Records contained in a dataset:
=== Section Start ===
## Riboflavin biosynthesis, plants and bacteria, GTP => riboflavin/FMN/FAD (module M00125, partly present)
1. GTP <=> 2,5-Diamino-6-(5-phospho-D-ribosylamino)pyrimidin-4(3H)-one. GTP + 4 H2O <=> Formate + 2,5-Diamino-6-(5-phospho-D-ribosylamino)pyrimidin-4(3H)-one + 2 Orthophosphate (R00425, EC 3.5.4.25). Catalysed by GTP cyclohydrolase II: Bmul_3944; 3,4-dihydroxy 2-butanone 4-phosphate synthase / GTP cyclohydrolase II: Bmul_2440.
2. 2,5-Diamino-6-(5-phospho-D-ribosylamino)pyrimidin-4(3H)-one <=> 5-Amino-6-(5'-phosphoribosylamino)uracil. 2,5-Diamino-6-(5-phospho-D-ribosylamino)pyrimidin-4(3H)-one + H2O <=> 5-Amino-6-(5'-phosphoribosylamino)uracil + Ammonia (R03459, EC 3.5.4.26). Catalysed by diaminohydroxyphosphoribosylaminopyrimidine deaminase / 5-amino-6-(5-phosphoribosylamino)uracil reductase: Bmul_2437.
3. 5-Amino-6-(5'-phosphoribosylamino)uracil <=> 5-Amino-6-(5'-phospho-D-ribitylamino)uracil. 5-Amino-6-(5'-phospho-D-ribitylamino)uracil + NADP+ <=> 5-Amino-6-(5'-phosphoribosylamino)uracil + NADPH + H+ (R03458, EC 1.1.1.193). Catalysed by diaminohydroxyphosphoribosylaminopyrimidine deaminase / 5-amino-6-(5-phosphoribosylamino)uracil reductase: Bmul_2437.
4. 5-Amino-6-(5'-phospho-D-ribitylamino)uracil <=> 5-Amino-6-(1-D-ribitylamino)uracil. Reaction R07280. No gene of this genome is placed on this step.
5. New starting compound: D-Ribulose 5-phosphate <=> L-3,4-Dihydroxybutan-2-one 4-phosphate. D-Ribulose 5-phosphate <=> L-3,4-Dihydroxybutan-2-one 4-phosphate + Formate (R07281, EC 4.1.99.12). Catalysed by 3,4-dihydroxy 2-butanone 4-phosphate synthase: Bmul_0609; 3,4-dihydroxy 2-butanone 4-phosphate synthase / GTP cyclohydrolase II: Bmul_2440.
6. 5-Amino-6-(1-D-ribitylamino)uracil + L-3,4-Dihydroxybutan-2-one 4-phosphate <=> 6,7-Dimethyl-8-(D-ribityl)lumazine. 5-Amino-6-(1-D-ribitylamino)uracil + L-3,4-Dihydroxybutan-2-one 4-phosphate <=> 6,7-Dimethyl-8-(D-ribityl)lumazine + 2 H2O + Orthophosphate (R04457, EC 2.5.1.78). Catalysed by 6,7-dimethyl-8-ribityllumazine synthase: Bmul_2441.
7. 6,7-Dimethyl-8-(D-ribityl)lumazine <=> Riboflavin. 2 6,7-Dimethyl-8-(D-ribityl)lumazine <=> Riboflavin + 5-Amino-6-(1-D-ribitylamino)uracil (R00066, EC 2.5.1.9). Catalysed by riboflavin synthase: Bmul_2438.
8. Riboflavin <=> FMN. ATP + Riboflavin <=> ADP + FMN (R00549, EC 2.7.1.26). Catalysed by riboflavin kinase / FMN adenylyltransferase: Bmul_0784.
9. FMN <=> FAD. ATP + FMN <=> Diphosphate + FAD (R00161, EC 2.7.7.2). Catalysed by riboflavin kinase / FMN adenylyltransferase: Bmul_0784.

## Phenylacetate degradation, phenylaxetate => acetyl-CoA/succinyl-CoA (module M00878, partly present)
1. Phenylacetic acid <=> Phenylacetyl-CoA. ATP + Phenylacetic acid + CoA <=> AMP + Diphosphate + Phenylacetyl-CoA (R02539, EC 6.2.1.30). Catalysed by phenylacetate-CoA ligase: Bmul_2855, Bmul_4126.
2. Phenylacetyl-CoA <=> 2-(1,2-Epoxy-1,2-dihydrophenyl)acetyl-CoA. Phenylacetyl-CoA + Oxygen + NADPH + H+ <=> 2-(1,2-Epoxy-1,2-dihydrophenyl)acetyl-CoA + H2O + NADP+ (R09838, EC 1.14.13.149). Catalysed by ring-1,2-phenylacetyl-CoA epoxidase subunit PaaA: Bmul_0232; ring-1,2-phenylacetyl-CoA epoxidase subunit PaaB: Bmul_0231; ring-1,2-phenylacetyl-CoA epoxidase subunit PaaC: Bmul_0230; ring-1,2-phenylacetyl-CoA epoxidase subunit PaaD: Bmul_0229; ring-1,2-phenylacetyl-CoA epoxidase subunit PaaE: Bmul_0228.
3. 2-(1,2-Epoxy-1,2-dihydrophenyl)acetyl-CoA <=> 2-Oxepin-2(3H)-ylideneacetyl-CoA (R09837, EC 5.3.3.18). Catalysed by 2-(1,2-epoxy-1,2-dihydrophenyl)acetyl-CoA isomerase: Bmul_2853.
4. 2-Oxepin-2(3H)-ylideneacetyl-CoA <=> 3-Oxo-5,6-dehydrosuberyl-CoA semialdehyde. Reaction R09836. No gene of this genome is placed on this step.
5. 3-Oxo-5,6-dehydrosuberyl-CoA semialdehyde <=> 3-Oxo-5,6-dehydrosuberyl-CoA. Reaction R09820. No gene of this genome is placed on this step.
6. 3-Oxo-5,6-dehydrosuberyl-CoA <=> 5-Carboxy-2-pentenoyl-CoA. 3-Oxo-5,6-dehydrosuberyl-CoA + CoA <=> 5-Carboxy-2-pentenoyl-CoA + Acetyl-CoA (R09839, EC 2.3.1.223). Catalysed by 2-(1,2-epoxy-1,2-dihydrophenyl)acetyl-CoA isomerase: Bmul_2853.
7. 5-Carboxy-2-pentenoyl-CoA <=> (3S)-3-Hydroxyadipyl-CoA. 5-Carboxy-2-pentenoyl-CoA + H2O <=> (3S)-3-Hydroxyadipyl-CoA (R06942, EC 4.2.1.17). Catalysed by enoyl-CoA hydratase: Bmul_2850.
8. (3S)-3-Hydroxyadipyl-CoA <=> 3-Oxoadipyl-CoA. (3S)-3-Hydroxyadipyl-CoA + NAD+ <=> 3-Oxoadipyl-CoA + NADH + H+ (R06941, EC 1.1.1.157). Catalysed by 3-hydroxybutyryl-CoA dehydrogenase: Bmul_4125, Bmul_5066, Bmul_5366.
9. 3-Oxoadipyl-CoA <=> Succinyl-CoA. Succinyl-CoA + Acetyl-CoA <=> CoA + 3-Oxoadipyl-CoA (R00829, EC 2.3.1.16). Catalysed by acetyl-CoA acyltransferase: Bmul_0580.

## NAD biosynthesis, tryptophan => quinolinate => NAD (module M00912, partly present)
1. L-Tryptophan <=> L-Formylkynurenine. L-Tryptophan + Oxygen <=> L-Formylkynurenine (R00678, EC 1.13.11.11). Catalysed by tryptophan 2,3-dioxygenase: Bmul_0718.
2. L-Formylkynurenine <=> L-Kynurenine. L-Formylkynurenine + H2O <=> Formate + L-Kynurenine (R01959, EC 3.5.1.9). Catalysed by arylformamidase: Bmul_0720.
3. L-Kynurenine <=> 3-Hydroxy-L-kynurenine. Reaction R01960. No gene of this genome is placed on this step.
4. 3-Hydroxy-L-kynurenine <=> 3-Hydroxyanthranilate. 3-Hydroxy-L-kynurenine + H2O <=> 3-Hydroxyanthranilate + L-Alanine (R02668, EC 3.7.1.3). Catalysed by kynureninase: Bmul_0719.
5. 3-Hydroxyanthranilate <=> 2-Amino-3-carboxymuconate semialdehyde. Reaction R02665. No gene of this genome is placed on this step.
6. 2-Amino-3-carboxymuconate semialdehyde <=> Quinolinate. Quinolinate + H2O <=> 2-Amino-3-carboxymuconate semialdehyde (R04293). Non-enzymatic.
7. Quinolinate <=> Nicotinate D-ribonucleotide. Reaction R03348 (Bmul_0790, Bmul_4808), as in step 3 of module M00115.
8. Nicotinate D-ribonucleotide <=> Deamino-NAD+. Reaction R03005 (Bmul_0981), as in step 4 of module M00115.
9. Deamino-NAD+ <=> NAD+. Reaction R00189 (Bmul_3443), as in step 5 of module M00115. Alternatively: Reaction R00257 (Bmul_0878), as in step 5 of module M00115.

## De novo pyrimidine biosynthesis, glutamine (+ PRPP) => UMP (module M00051, partly present)
1. L-Glutamine <=> Carbamoyl phosphate. 2 ATP + L-Glutamine + HCO3- + H2O <=> 2 ADP + Orthophosphate + L-Glutamate + Carbamoyl phosphate (R00575, EC 6.3.5.5). Catalysed by carbamoyl-phosphate synthase large subunit: Bmul_2028; carbamoyl-phosphate synthase small subunit: Bmul_2030.
2. Carbamoyl phosphate <=> N-Carbamoyl-L-aspartate. Carbamoyl phosphate + L-Aspartate <=> Orthophosphate + N-Carbamoyl-L-aspartate (R01397, EC 2.1.3.2). Catalysed by aspartate carbamoyltransferase catalytic subunit: Bmul_2521, Bmul_3798.
3. N-Carbamoyl-L-aspartate <=> (S)-Dihydroorotate. (S)-Dihydroorotate + H2O <=> N-Carbamoyl-L-aspartate (R01993, EC 3.5.2.3). Catalysed by dihydroorotase: Bmul_2520, Bmul_2708.
4. (S)-Dihydroorotate <=> Orotate. (S)-Dihydroorotate + Quinone <=> Orotate + Hydroquinone (R01868, EC 1.3.5.2). Catalysed by dihydroorotate dehydrogenase: Bmul_1678.
5. Orotate + 5-Phospho-alpha-D-ribose 1-diphosphate <=> Orotidine 5'-phosphate. Orotidine 5'-phosphate + Diphosphate <=> Orotate + 5-Phospho-alpha-D-ribose 1-diphosphate (R01870, EC 2.4.2.10). Catalysed by orotate phosphoribosyltransferase: Bmul_0219.
6. Orotidine 5'-phosphate <=> UMP. Orotidine 5'-phosphate <=> UMP + CO2 (R00965, EC 4.1.1.23). Catalysed by orotidine-5'-phosphate decarboxylase: Bmul_2759.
=== Section End ===
→ What you should do: Which of the lines above hold the string "adenylyltransferase"? Copy each one.

→ Exercise solution:
8. Riboflavin <=> FMN. ATP + Riboflavin <=> ADP + FMN (R00549, EC 2.7.1.26). Catalysed by riboflavin kinase / FMN adenylyltransferase: Bmul_0784.
9. FMN <=> FAD. ATP + FMN <=> Diphosphate + FAD (R00161, EC 2.7.7.2). Catalysed by riboflavin kinase / FMN adenylyltransferase: Bmul_0784.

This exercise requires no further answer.